Уильямс растерянно заморгал.
— Ребята, объясните ему! — расхохотался Фостер и, откинувшись на стуле, стал раскачиваться на задних ножках.
Люди в плащах обступили Уильямса.
— Наше бюро проводит эксперимент, — начал тот, что пониже. — Проверяем, сколькие решатся на убийство…
— Если оно сойдёт с рук, — вставил второй.
— И если укрепит репутацию.
Они безразлично замолчали.
Уильямс поднялся.
— Но я же не убил! — брызгая слюной, забормотал он. — Не убил!
— Да не грызите себя, — махнул ладонью Фостер. — Вы не первый.
И двумя пальцами поднял за уголок бумагу, испещрённую фамилиями.

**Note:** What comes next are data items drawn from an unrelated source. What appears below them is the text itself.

# Two-component system - Noviluteimonas caseinilytica
KEGG pathway lcas02020
Organism: Noviluteimonas caseinilytica (Prokaryotes > Bacteria > other Gammaproteobacteria > Noviluteimonas)
Class: Environmental Information Processing > Signal transduction

[Interactions and regulation (reference wiring, genes placed by orthology)]
  Orthophosphate is linked to phoR (relation type not given).
  phoR activates phoB by phosphorylation.
  phoB induces expression of phoA.
  Magnesium cation is linked to phoQ/LYSCAS_08740 [phoQ] (relation type not given).
  phoQ/LYSCAS_08740 [phoQ] activates phoP by phosphorylation.
  phoP induces expression of LYSCAS_06990 [phoN].
  Polymyxin B is linked to phoQ/LYSCAS_08740 [phoQ] (relation type not given).
  L-Fucose is linked to LYSCAS_01530 [fusK] (relation type not given).
  LYSCAS_01530 [fusK] activates LYSCAS_01520 [fusR] by phosphorylation.
  creC activates creB by phosphorylation.
  Potassium cation activates LYSCAS_15080 [kdpD].
  LYSCAS_15080 [kdpD] activates kdpE_1/kdpE_2 by phosphorylation.
  LYSCAS_10050 [desK] activates LYSCAS_10040 [desR] by phosphorylation.
  glnD activates glnB/LYSCAS_29270 [glnB].
  glnB/LYSCAS_29270 [glnB] activates ntrB.
  ntrB activates ntrC_1 by phosphorylation.
  ntrC_1 induces expression of glnA.
  Nitrogen is linked to ntrB (relation type not given).
  pilS activates the complex of pilR + rpoN by phosphorylation.
  The complex of pilR + rpoN induces expression of pilE_1/pilE_2/pilE_3.
  The complex of pilJ + LYSCAS_06200 [chpA] + pilI activates pilG and pilH_1/pilH_2/pilH_3 by phosphorylation.
  LYSCAS_06200 [chpA] activates LYSCAS_06190 [chpB] by phosphorylation.
  LYSCAS_06190 [chpB] inhibits pilJ by demethylation.
  cis-11-Methyl-2-dodecenoic acid/12-Methyltetradecanoic acid is linked to rpfC (relation type not given).
  rpfC activates rpfG by phosphorylation.
  rpfC dissociates from rpfF.
  rpfG acts indirectly on rpoN.

[Genes]
  phoR (LYSCAS_02830): phosphate regulon sensor histidine kinase PhoR [K07636; EC 2.7.13.3]
  phoB (LYSCAS_02820): DNA-binding response regulator [K07657]
  phoA (LYSCAS_03920): alkaline phosphatase [K01077; EC 3.1.3.1]
  LYSCAS_26340: alkaline phosphatase [K01113; EC 3.1.3.1]
  phoX (LYSCAS_23100): phosphate-binding protein PstS [K02040]
  LYSCAS_08740: hypothetical protein [K07637; EC 2.7.13.3]
  phoQ (LYSCAS_09470): two-component sensor histidine kinase [K07637; EC 2.7.13.3]
  phoP (LYSCAS_09480): DNA-binding response regulator [K07660]
  LYSCAS_06990: hypothetical protein [K09474; EC 3.1.3.2]
  mucD (LYSCAS_02210): peptidase S1 [K04771; EC 3.4.21.107]
  htrA (LYSCAS_09970): heat-shock protein [K04771; EC 3.4.21.107]
  creC (LYSCAS_02930): two-component sensor histidine kinase [K07641; EC 2.7.13.3]
  creB (LYSCAS_02940): DNA-binding response regulator [K07663]
  LYSCAS_29030: copper-binding protein [K07810]
  LYSCAS_29050: hypothetical protein [K07798]
  LYSCAS_29040: cation transporter [K07787]
  LYSCAS_15080: hypothetical protein [K07646; EC 2.7.13.3]
  kdpE_1 (LYSCAS_15090): DNA-binding response regulator [K07667]
  kdpE_2 (LYSCAS_22700): DNA-binding response regulator [K07667]
  LYSCAS_14310: cytochrome oxidase assembly protein [K02259; EC 1.17.99.9]
  dnaA (LYSCAS_12410): chromosomal replication initiator protein DnaA [K02313]
  ddpX (LYSCAS_01550): D-alanyl-D-alanine dipeptidase [K08641; EC 3.4.13.22]
  LYSCAS_03200: peptidase [K07260; EC 3.4.17.14]
  algZ (LYSCAS_10970): histidine kinase [K08082; EC 2.7.13.3]
  natA (LYSCAS_12480): sodium ABC transporter ATP-binding protein [K09697; EC 7.2.2.4]
  natB (LYSCAS_12470): sodium ABC transporter permease [K09696]
  LYSCAS_01530: hypothetical protein [K20263; EC 2.7.13.3]
  LYSCAS_01520: DNA-binding response regulator [K20264]
  gacA (LYSCAS_27780): DNA-binding response regulator [K07689]
  csrA (LYSCAS_23730): carbon storage regulator [K03563]
  LYSCAS_19100: DNA-binding response regulator [K07690]
  bla (LYSCAS_17960): serine hydrolase [K01467; EC 3.5.2.6]
  LYSCAS_10050: two-component sensor histidine kinase [K07778; EC 2.7.13.3]
  LYSCAS_10040: DNA-binding response regulator [K07693]
  LYSCAS_25640: hypothetical protein [K27078]
  pru (LYSCAS_25670): protein U [K27078]
  LYSCAS_25630: hypothetical protein [K27078]
  LYSCAS_25660: hypothetical protein [K07346]
  LYSCAS_20880: outer membrane usher protein [K07347]
  LYSCAS_25650: hypothetical protein [K07347]
  glnD (LYSCAS_21420): bifunctional uridylyltransferase/uridylyl-removing enzyme [K00990; EC 2.7.7.59]
  glnB (LYSCAS_13910): nitrogen regulatory protein P-II 1 [K04751]
  LYSCAS_29270: hypothetical protein [K04751]
  ntrB (LYSCAS_13140): two-component system sensor protein [K07708; EC 2.7.13.3]
  ntrC_1 (LYSCAS_13130): nitrogen regulation protein NR(I) [K07712]
  glnA (LYSCAS_13500): glutamine synthetase [K01915; EC 6.3.1.2]
  atoB (LYSCAS_00790): acetyl-CoA acetyltransferase [K00626; EC 2.3.1.9]
  yfcY (LYSCAS_13090): acetyl-CoA acetyltransferase [K00626; EC 2.3.1.9]
  pilS (LYSCAS_07620): two-component sensor histidine kinase [K02668; EC 2.7.13.3]
  pilR (LYSCAS_07630): sigma-54-dependent Fis family transcriptional regulator [K02667]
  rpoN (LYSCAS_18570): RNA polymerase sigma-54 factor [K03092]
  pilE_1 (LYSCAS_07640): pilin [K02650]
  pilE_2 (LYSCAS_07650): pilin [K02650]
  pilE_3 (LYSCAS_22210): pilin [K02650]
  pilJ (LYSCAS_06210): pilus biogenesis protein [K02660]
  pilI (LYSCAS_06220): pilus biogenesis protein [K02659]
  LYSCAS_06200: hypothetical protein [K06596]
  pilG (LYSCAS_06240): response regulator [K02657]
  pilH_1 (LYSCAS_01940): response regulator [K02658]
  pilH_2 (LYSCAS_06230): response regulator [K02658]
  pilH_3 (LYSCAS_30430): response regulator [K02658]
  LYSCAS_06190: hypothetical protein [K06597]
  LYSCAS_06180: chemotaxis protein CheW [K06598]
  rpfC (LYSCAS_28710): sensory/regulatory protein RpfC [K10715; EC 2.7.13.3]
  rpfG (LYSCAS_28720): two-component system response regulator [K13815]
  clp (LYSCAS_09000): CRP-like protein Clp [K10914]
  rpfF (LYSCAS_28700): enoyl-CoA hydratase [K13816]
  petA (LYSCAS_19880): ubiquinol-cytochrome c reductase iron-sulfur subunit [K00411; EC 7.1.1.8]
  petB (LYSCAS_19890): cytochrome b [K00412]
  petC (LYSCAS_19900): cytochrome c [K00413]
  LYSCAS_27560: cytochrome c oxidase, cbb3-type subunit I [K00404; EC 7.1.1.9]
  LYSCAS_27570: cytochrome-c oxidase, cbb3-type subunit II [K00405]
  LYSCAS_27580: hypothetical protein [K00407]
  ccoP1 (LYSCAS_27590): Cbb3-type cytochrome c oxidase subunit [K00406]
  cydA-2 (LYSCAS_10690): cytochrome bd oxidase subunit I [K00425; EC 7.1.1.7]
  cydB (LYSCAS_10700): cytochrome D ubiquinol oxidase subunit II [K00426; EC 7.1.1.7]
  tolC (LYSCAS_16740): membrane protein [K12340]
  LYSCAS_23510: capsular polysaccharide biosynthesis protein [K01991]
  LYSCAS_23400: protein-tyrosine-phosphatase [K25307; EC 3.1.3.48]
  LYSCAS_23420: tyrosine protein kinase [K16692; EC 2.7.10.3]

— Исаака приносят в жертву пять раз на дню.
Уильямс заскрипел зубами.
— Я сейчас же позвоню адвокату!
— Не позвоните, — усмехнулся Фостер. — Тогда все узнают, какой вы зверь…
Уильямс хлопнул дверью. Подняв воротник, он шёл в глухо плывших сумерках и думал, что с работы его всё-таки уволят.
ЭМИГРАНТЫ
«Лучше топтать чужую землю, чем лежать в своей», — бормотал Тимофей Закрутня, перебегая вприпрыжку по корабельным сходням. И, также прыгая, за ним перебегала его тень. В Крым входили «красные»: разворачивали тачанки с тупыми рылами пулемётов, летели с обнажёнными шашками, колотя ножнами о бока коней. Всюду срывали погоны, у старьёвщиков подскочили в цене лохмотья, и «Боже, царя храни!» вытеснялся матросским «Яблочком». Эта песня преследовала Тимофея: выгнала из Петербурга, едва не захлестнула на Кубани и теперь, перевалив через Сиваш, прижала к морю.
Закрутня был родом из малороссийского села с торчащими на плетнях, как отрубленные головы, горшками, которые разбивали лбами возвращавшиеся из шинка хлопцы. Разбросанные, как попало, белые хаты кривили единственную улицу, тесно упиравшуюся за околицей в овраг, а бой церковной колокольни отделял день от ночи.
Деревенские, что мухи — растут быстро и незаметно. И Тимофей успел вымахать под потолок, закончив приходскую школу, в которой козлобородый дьячок за три года выложил всё, что знал сам. «Тебе учиться надо», — чмокал он жирными от сала губами. А однажды, запершись в горнице с отцом, долго втолковывал что-то под обжигавшую нёбо хозяйскую горилку.